→ **TO DO**: The lines below starting at the line containing "4. 3-dimethylselenopropionaldehyde +" and ending at the line containing "5. dimethylselenoniopropanoate =>" are to be repeated exactly, with both ends kept and nothing else added.

→ **Entries taken from a collection**:
- Opening Delimiter -

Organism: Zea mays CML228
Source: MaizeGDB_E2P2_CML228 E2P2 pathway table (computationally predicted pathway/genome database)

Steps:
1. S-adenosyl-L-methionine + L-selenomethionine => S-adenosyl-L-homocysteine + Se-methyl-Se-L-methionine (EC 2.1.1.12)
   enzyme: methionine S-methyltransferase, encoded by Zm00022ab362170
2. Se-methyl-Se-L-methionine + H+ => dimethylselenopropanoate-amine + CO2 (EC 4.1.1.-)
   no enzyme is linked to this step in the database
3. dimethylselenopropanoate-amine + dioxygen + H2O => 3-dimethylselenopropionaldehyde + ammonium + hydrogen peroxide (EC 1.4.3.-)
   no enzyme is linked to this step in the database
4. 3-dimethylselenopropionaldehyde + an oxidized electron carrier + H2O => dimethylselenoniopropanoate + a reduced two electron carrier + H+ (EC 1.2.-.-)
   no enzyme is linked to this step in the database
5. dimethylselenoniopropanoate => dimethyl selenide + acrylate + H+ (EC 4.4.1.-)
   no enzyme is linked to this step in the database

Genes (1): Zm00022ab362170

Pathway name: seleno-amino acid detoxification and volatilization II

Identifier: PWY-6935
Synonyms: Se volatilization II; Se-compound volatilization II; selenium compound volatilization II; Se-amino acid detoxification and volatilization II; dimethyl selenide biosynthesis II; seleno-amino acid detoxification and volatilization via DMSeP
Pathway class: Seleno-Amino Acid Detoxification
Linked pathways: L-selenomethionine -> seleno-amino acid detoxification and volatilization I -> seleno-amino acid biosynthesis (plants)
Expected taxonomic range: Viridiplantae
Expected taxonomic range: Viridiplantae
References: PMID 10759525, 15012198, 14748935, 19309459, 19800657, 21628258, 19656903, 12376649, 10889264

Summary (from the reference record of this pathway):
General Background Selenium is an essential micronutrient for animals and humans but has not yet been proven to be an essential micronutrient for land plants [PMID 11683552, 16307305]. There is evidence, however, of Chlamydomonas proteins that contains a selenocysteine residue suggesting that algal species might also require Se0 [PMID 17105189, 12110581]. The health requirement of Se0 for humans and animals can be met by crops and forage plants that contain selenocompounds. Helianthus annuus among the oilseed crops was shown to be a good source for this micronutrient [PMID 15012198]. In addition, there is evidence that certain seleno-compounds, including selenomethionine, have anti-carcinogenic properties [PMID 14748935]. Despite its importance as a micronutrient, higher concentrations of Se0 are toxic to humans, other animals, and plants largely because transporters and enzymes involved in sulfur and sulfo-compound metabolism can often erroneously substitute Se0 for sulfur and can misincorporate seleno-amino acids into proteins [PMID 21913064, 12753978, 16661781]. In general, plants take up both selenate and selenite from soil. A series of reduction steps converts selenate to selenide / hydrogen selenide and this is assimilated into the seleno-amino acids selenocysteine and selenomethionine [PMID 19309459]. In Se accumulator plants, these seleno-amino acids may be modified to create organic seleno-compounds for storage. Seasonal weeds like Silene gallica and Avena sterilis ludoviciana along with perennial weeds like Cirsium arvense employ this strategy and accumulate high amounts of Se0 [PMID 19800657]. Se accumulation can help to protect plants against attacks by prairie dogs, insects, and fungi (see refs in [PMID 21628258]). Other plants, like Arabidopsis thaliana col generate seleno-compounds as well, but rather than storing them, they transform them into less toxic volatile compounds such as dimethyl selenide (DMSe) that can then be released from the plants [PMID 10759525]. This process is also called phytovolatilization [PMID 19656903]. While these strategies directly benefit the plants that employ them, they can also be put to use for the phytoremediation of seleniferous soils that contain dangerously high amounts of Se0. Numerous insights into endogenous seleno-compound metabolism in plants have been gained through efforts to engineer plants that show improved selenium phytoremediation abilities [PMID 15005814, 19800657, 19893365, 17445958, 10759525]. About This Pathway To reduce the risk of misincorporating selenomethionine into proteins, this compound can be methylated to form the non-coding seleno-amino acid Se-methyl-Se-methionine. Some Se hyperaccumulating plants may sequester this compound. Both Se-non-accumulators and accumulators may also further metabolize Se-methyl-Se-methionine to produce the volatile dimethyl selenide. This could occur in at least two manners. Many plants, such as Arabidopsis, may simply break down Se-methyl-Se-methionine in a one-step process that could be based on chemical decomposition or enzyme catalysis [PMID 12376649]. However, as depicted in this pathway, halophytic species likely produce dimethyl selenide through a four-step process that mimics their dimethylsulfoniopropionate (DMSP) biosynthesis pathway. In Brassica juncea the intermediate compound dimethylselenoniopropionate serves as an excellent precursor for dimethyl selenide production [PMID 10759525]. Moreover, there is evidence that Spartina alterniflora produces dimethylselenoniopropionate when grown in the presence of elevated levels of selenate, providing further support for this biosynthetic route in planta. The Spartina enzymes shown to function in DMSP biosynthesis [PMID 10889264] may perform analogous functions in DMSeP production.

- Closing Delimiter -
- Opening Delimiter -

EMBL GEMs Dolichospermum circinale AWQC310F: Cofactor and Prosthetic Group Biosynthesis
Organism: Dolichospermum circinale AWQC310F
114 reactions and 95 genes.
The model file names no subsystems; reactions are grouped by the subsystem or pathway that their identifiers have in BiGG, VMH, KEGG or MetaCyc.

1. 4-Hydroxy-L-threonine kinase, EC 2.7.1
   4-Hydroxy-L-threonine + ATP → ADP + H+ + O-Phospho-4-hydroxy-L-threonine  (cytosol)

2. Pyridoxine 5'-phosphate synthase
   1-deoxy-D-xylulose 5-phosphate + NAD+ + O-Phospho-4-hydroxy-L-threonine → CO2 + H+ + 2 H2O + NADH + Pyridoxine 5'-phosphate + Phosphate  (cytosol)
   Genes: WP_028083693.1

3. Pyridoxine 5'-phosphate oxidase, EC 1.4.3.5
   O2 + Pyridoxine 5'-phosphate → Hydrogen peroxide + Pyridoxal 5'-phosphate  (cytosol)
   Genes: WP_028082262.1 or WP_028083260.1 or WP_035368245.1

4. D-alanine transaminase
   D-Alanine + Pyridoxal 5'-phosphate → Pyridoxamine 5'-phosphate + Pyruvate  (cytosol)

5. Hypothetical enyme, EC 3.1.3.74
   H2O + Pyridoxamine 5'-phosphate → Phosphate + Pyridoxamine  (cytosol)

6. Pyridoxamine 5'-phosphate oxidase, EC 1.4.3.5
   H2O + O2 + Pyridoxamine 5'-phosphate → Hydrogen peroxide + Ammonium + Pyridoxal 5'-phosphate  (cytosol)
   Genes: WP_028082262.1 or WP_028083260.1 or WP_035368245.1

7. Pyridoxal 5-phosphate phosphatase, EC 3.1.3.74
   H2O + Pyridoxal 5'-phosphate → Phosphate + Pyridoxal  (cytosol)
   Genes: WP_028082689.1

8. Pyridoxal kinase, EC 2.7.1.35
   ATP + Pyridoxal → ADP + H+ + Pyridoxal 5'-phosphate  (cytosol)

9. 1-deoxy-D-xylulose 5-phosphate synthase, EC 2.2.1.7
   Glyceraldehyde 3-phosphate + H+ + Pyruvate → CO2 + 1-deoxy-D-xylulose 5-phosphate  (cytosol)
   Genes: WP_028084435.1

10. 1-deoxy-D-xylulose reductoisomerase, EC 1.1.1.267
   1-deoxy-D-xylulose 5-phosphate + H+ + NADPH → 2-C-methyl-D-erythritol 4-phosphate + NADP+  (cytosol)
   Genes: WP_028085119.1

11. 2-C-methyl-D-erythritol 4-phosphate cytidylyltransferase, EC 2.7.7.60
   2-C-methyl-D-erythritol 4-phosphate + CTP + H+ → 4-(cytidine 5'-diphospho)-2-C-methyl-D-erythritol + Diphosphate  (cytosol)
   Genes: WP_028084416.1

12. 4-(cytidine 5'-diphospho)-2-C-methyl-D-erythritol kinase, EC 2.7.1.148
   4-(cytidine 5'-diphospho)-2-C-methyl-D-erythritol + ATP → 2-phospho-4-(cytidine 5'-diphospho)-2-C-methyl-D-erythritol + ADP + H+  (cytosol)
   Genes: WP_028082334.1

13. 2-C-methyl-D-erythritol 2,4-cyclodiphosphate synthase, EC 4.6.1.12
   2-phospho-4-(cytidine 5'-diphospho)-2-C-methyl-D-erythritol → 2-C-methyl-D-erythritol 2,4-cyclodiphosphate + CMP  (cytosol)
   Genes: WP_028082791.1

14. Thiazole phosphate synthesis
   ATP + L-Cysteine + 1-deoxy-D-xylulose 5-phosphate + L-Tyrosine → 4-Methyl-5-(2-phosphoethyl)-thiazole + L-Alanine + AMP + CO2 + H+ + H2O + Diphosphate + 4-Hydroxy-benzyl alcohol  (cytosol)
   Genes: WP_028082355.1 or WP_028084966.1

- Closing Delimiter -

→ **TASK SOLUTION**:
4. 3-dimethylselenopropionaldehyde + an oxidized electron carrier + H2O => dimethylselenoniopropanoate + a reduced two electron carrier + H+ (EC 1.2.-.-)
   no enzyme is linked to this step in the database
5. dimethylselenoniopropanoate => dimethyl selenide + acrylate + H+ (EC 4.4.1.-)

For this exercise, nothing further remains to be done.